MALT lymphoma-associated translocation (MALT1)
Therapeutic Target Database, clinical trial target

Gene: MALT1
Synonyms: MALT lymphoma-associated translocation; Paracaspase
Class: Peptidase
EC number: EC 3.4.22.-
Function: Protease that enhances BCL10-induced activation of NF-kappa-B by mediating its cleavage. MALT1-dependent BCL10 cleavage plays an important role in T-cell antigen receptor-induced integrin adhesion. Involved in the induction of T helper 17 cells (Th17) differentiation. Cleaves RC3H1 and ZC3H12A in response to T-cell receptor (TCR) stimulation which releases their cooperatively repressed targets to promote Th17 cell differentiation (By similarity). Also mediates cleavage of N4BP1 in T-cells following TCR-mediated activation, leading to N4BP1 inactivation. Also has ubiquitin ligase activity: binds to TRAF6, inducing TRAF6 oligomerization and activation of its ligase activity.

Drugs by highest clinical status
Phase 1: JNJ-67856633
---*---
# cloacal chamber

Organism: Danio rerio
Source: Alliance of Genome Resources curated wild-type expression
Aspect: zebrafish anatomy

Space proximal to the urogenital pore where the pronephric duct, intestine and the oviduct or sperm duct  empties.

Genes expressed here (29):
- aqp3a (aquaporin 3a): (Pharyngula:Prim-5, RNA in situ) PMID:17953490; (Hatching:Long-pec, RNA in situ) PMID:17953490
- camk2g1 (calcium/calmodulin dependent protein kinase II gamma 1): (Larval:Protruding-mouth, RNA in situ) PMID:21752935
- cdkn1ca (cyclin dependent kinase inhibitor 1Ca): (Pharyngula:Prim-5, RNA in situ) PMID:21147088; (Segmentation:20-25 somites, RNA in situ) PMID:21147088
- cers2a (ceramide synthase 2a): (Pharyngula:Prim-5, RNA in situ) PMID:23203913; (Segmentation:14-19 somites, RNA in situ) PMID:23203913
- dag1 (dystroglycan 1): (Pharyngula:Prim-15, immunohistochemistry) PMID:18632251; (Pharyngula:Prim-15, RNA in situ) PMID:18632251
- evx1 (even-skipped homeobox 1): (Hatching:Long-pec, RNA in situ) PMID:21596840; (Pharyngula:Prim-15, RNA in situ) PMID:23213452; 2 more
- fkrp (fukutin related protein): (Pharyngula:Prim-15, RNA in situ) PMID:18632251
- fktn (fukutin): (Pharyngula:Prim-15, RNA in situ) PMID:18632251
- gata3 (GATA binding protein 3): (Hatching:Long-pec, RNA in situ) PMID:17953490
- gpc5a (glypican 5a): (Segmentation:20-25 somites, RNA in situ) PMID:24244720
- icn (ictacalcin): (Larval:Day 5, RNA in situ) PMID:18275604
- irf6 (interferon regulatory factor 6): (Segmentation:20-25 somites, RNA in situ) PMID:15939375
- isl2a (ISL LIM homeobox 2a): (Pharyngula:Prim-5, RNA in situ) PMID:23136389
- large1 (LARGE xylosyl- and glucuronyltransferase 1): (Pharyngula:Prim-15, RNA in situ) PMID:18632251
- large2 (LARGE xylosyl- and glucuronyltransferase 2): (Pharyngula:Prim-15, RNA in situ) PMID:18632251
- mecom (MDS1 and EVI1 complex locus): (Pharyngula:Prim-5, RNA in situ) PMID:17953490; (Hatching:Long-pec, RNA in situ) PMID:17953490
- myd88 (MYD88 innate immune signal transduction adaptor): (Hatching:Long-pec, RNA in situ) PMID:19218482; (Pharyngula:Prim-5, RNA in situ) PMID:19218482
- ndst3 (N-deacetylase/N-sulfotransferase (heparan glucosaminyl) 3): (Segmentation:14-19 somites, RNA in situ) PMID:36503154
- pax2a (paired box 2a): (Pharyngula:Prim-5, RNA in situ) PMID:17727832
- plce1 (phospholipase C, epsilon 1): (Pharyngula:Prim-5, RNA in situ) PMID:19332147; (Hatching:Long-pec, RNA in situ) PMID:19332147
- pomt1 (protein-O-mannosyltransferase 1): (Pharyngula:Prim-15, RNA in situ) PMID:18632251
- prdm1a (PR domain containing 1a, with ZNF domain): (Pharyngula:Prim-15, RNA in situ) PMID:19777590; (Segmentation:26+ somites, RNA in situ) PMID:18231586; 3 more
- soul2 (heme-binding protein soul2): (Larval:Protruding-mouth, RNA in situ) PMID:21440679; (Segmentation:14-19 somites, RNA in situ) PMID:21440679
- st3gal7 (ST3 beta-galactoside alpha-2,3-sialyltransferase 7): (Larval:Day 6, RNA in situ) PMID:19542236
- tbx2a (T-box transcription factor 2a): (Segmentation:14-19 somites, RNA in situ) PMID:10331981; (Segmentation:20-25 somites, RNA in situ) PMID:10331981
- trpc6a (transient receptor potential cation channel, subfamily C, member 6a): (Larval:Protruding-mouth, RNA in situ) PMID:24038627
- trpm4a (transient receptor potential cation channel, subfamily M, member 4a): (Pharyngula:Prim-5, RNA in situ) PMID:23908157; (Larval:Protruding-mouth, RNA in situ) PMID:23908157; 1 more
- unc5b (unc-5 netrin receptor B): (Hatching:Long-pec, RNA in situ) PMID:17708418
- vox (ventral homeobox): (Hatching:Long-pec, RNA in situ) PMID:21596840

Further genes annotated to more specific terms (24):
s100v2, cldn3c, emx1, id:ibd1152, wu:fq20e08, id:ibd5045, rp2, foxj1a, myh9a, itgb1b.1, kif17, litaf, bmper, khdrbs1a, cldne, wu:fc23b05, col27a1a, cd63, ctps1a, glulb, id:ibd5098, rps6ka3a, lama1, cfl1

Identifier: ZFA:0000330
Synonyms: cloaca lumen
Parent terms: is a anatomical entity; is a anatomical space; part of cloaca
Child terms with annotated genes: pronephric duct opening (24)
---*---
Your task: Copy each line of the listing that contains "binding".

Answer:
- gata3 (GATA binding protein 3): (Hatching:Long-pec, RNA in situ) PMID:17953490
- soul2 (heme-binding protein soul2): (Larval:Protruding-mouth, RNA in situ) PMID:21440679; (Segmentation:14-19 somites, RNA in situ) PMID:21440679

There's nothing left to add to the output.